(Records drawn from a dataset)
- UDP-glucose <=> UDP-glucuronate. UDP-glucose + H2O + 2 NAD+ <=> UDP-glucuronate + 2 NADH + 2 H+ (R00286, EC 1.1.1.22). Catalysed by UDPglucose 6-dehydrogenase: KDW03_11885.
- (R)-Lactate <=> Pyruvate. (R)-Lactate + NAD+ <=> Pyruvate + NADH + H+ (R00704, EC 1.1.1.28). Catalysed by D-lactate dehydrogenase: KDW03_05290.
- D-Fructose 1-phosphate <=> Glycerone phosphate. D-Fructose 1-phosphate <=> Glycerone phosphate + D-Glyceraldehyde (R02568, EC 4.1.2.13). Catalysed by fructose-bisphosphate aldolase, class II: KDW03_11255.
- beta-D-Glucose <=> beta-D-Glucose 6-phosphate. ATP + beta-D-Glucose <=> ADP + beta-D-Glucose 6-phosphate (R01600, EC 2.7.1.2). Catalysed by glucokinase: KDW03_08485.
- alpha-D-Glucose <=> alpha-D-Glucose 6-phosphate. ATP + alpha-D-Glucose <=> ADP + alpha-D-Glucose 6-phosphate (R01786, EC 2.7.1.2). Catalysed by glucokinase: KDW03_08485.
- D-Glucose 1-phosphate <=> alpha-D-Glucose 6-phosphate (R00959, EC 5.4.2.2). Catalysed by phosphoglucomutase: KDW03_00105.
- Benzoyl phosphate <=> Benzoate. Benzoyl phosphate + H2O <=> Benzoate + Orthophosphate (R01421, EC 3.6.1.7). Catalysed by acylphosphatase: KDW03_10010.
- O-Phospho-L-homoserine <=> L-Threonine. O-Phospho-L-homoserine + H2O <=> L-Threonine + Orthophosphate (R01466, EC 4.2.3.1). Catalysed by threonine synthase: KDW03_08730.
- L-Homoserine <=> L-Aspartate 4-semialdehyde. L-Homoserine + NAD+ <=> L-Aspartate 4-semialdehyde + NADH + H+ (R01773, EC 1.1.1.3). Catalysed by homoserine dehydrogenase: KDW03_10420.
- L-Homoserine <=> L-Aspartate 4-semialdehyde. L-Homoserine + NADP+ <=> L-Aspartate 4-semialdehyde + NADPH + H+ (R01775, EC 1.1.1.3). Catalysed by homoserine dehydrogenase: KDW03_10420.
- L-Homoserine <=> O-Succinyl-L-homoserine. Succinyl-CoA + L-Homoserine <=> CoA + O-Succinyl-L-homoserine (R01777, EC 2.3.1.46). Catalysed by homoserine O-acetyltransferase/O-succinyltransferase: KDW03_10025.
- LL-2,6-Diaminoheptanedioate <=> meso-2,6-Diaminoheptanedioate (R02735, EC 5.1.1.7). Catalysed by diaminopimelate epimerase: KDW03_04585.
- meso-2,6-Diaminoheptanedioate <=> L-Lysine. meso-2,6-Diaminoheptanedioate <=> L-Lysine + CO2 (R00451, EC 4.1.1.20). Catalysed by diaminopimelate decarboxylase: lysA (KDW03_10665).
- D-Allose 6-phosphate <=> D-Allulose 6-phosphate (R09030, EC 5.3.1.6). Catalysed by ribose 5-phosphate isomerase B: rpiB.
- 2,3,4,5-Tetrahydrodipicolinate <=> (2S,4S)-4-Hydroxy-2,3,4,5-tetrahydrodipicolinate. 2,3,4,5-Tetrahydrodipicolinate + NAD+ + H2O <=> (2S,4S)-4-Hydroxy-2,3,4,5-tetrahydrodipicolinate + NADH + H+ (R04198, EC 1.17.1.8). Catalysed by 4-hydroxy-tetrahydrodipicolinate reductase: KDW03_06775.
- 2,3,4,5-Tetrahydrodipicolinate <=> (2S,4S)-4-Hydroxy-2,3,4,5-tetrahydrodipicolinate. 2,3,4,5-Tetrahydrodipicolinate + NADP+ + H2O <=> (2S,4S)-4-Hydroxy-2,3,4,5-tetrahydrodipicolinate + NADPH + H+ (R04199, EC 1.17.1.8). Catalysed by 4-hydroxy-tetrahydrodipicolinate reductase: KDW03_06775.
- N-Succinyl-LL-2,6-diaminoheptanedioate <=> N-Succinyl-2-L-amino-6-oxoheptanedioate. N-Succinyl-LL-2,6-diaminoheptanedioate + 2-Oxoglutarate <=> N-Succinyl-2-L-amino-6-oxoheptanedioate + L-Glutamate (R04475, EC 2.6.1.17). Catalysed by acetylornithine/N-succinyldiaminopimelate aminotransferase: KDW03_06300.

The pathway described above: Microbial metabolism in diverse environments - Thermospira aquatica
KEGG pathway taqu01120
Class: Pathway map

[Modules complete in this genome]
- Phosphate acetyltransferase-acetate kinase pathway, acetyl-CoA => acetate (M00579)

**ACTION ITEM:** Give the number of lines in the entries that contain the word "meso", with no other text.

**OUTPUT OF THE TASK:** 2